EXTRACTING arcane messages from artistic creations is the bread-and-butter activity of your average conspiracy theorist. But nobody has ever satisfactorily explained to me how a musician or recording engineer manages to insert a message that sounds entirely innocent when played forward, but when played in reverse is transformed into a menacing slogan.

And, more to the point, if you were to go to all the trouble, why not spend a bit more time making the message intelligible rather than an incoherent drawl?

Such was the fascination of Paul is Dead (Radio 4, Tuesday of last week) that these and many more thoughts came to mind as we heard the story of Paul McCartney's death, rumours of which spread in late 1969, just at the point when the band was showing signs of wear and tear.

The first seed was planted by a caller to a US radio phone-in, by a student claiming that Paul had been killed in a car accident in 1966, and been replaced by an orphan from Edinburgh, William Campbell. The rumour spread amongst gullible Beatles devotees who had experienced a decade or more of political and social upheaval.

And, of course, it's plain to anybody with ears to hear, that the end of "I am the Walrus" played backwards conceals the message "Ha-ha, Paul is dead."

Matt Thompon's documentary was a joy: full of bonkers theories, and plenty of archive material. And, in case you thought that this was all a bit of a laugh, there was Professor Diane Purkiss, of Oxford University, to remind us that conspiracy theories are, in fact, one of the most dangerous aspects of the modern media age. At best, they paralyse democratic engagement with real political issues; at worst, they lead to violence and persecution.

As Roland Barthes would have it, myth empties reality and impoverishes history. Or, in laymen's terms, real life is both more surprising and more banal than anything one could invent. With this perspective, Peter Conrad has been exploring 21st-century mythologies in a series of weekday essays on Radio 4.

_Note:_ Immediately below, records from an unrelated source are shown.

2-deoxy-D-ribose degradation I in an organism or community that the file does not name
Subsystem of GCA_001729785.1 (dienerlab/2026_strain_course), a genome-scale metabolic model of an organism or community that the file does not name. It holds 4 reactions and 2 genes.

- NAD + CoA + Butanal <-> H+ + NADH + Butyryl-CoA in the cytosol. butanal:NAD+ oxidoreductase (CoA-acylating) (EC 1.2.1.10), encoded by CP017183_1_2424.
- ATP + Thyminose -> H+ + ADP + deoxyribose-5-phosphate in the cytosol. Deoxyribokinase (EC 2.7.1.15), no gene assigned.
- deoxyribose-5-phosphate <-> Acetaldehyde + Glyceraldehyde3-phosphate in the cytosol. 2-deoxy-D-ribose-5-phosphate acetaldehyde-lyase (D-glyceraldehyde-3-phosphate-forming) (EC 4.1.2.4), encoded by CP017183_1_613.
- NAD + CoA + Acetaldehyde <-> H+ + NADH + Acetyl-CoA in the cytosol. acetaldehyde:NAD+ oxidoreductase (CoA-acetylating) (EC 1.2.1.10), encoded by CP017183_1_2424.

The disappearance of Flight MH370 in March makes for an obvious subject in this respect. The lack of any answer to the mystery allows in any number of mythologies, most of them subsequently discredited: Iranian passengers travelling on false passports, a disgruntled pilot, overheated Lithium batteries in the hold. The fact that an aeroplane can still disappear, despite all our satellite technology, serves, in Conrad's words, to "re-medievalise" the world.

Not all of Conrad's subjects have been as intriguing as this. On Thursday, he turned the same weighty analytical gaze on the "selfie"; a phenomenon so ubiquitous that even heads of state are taking them, and a term so popular that The Oxford English Dictionary named "selfie" as its word of the year in 2013.

Conrad's discussion ranged from the self-obsession of Narcissus to the parenting skills of Kim Kardashian. But, in reality, is a selfie not much more than a convenient way of having your picture taken without having to get somebody else to do it for you?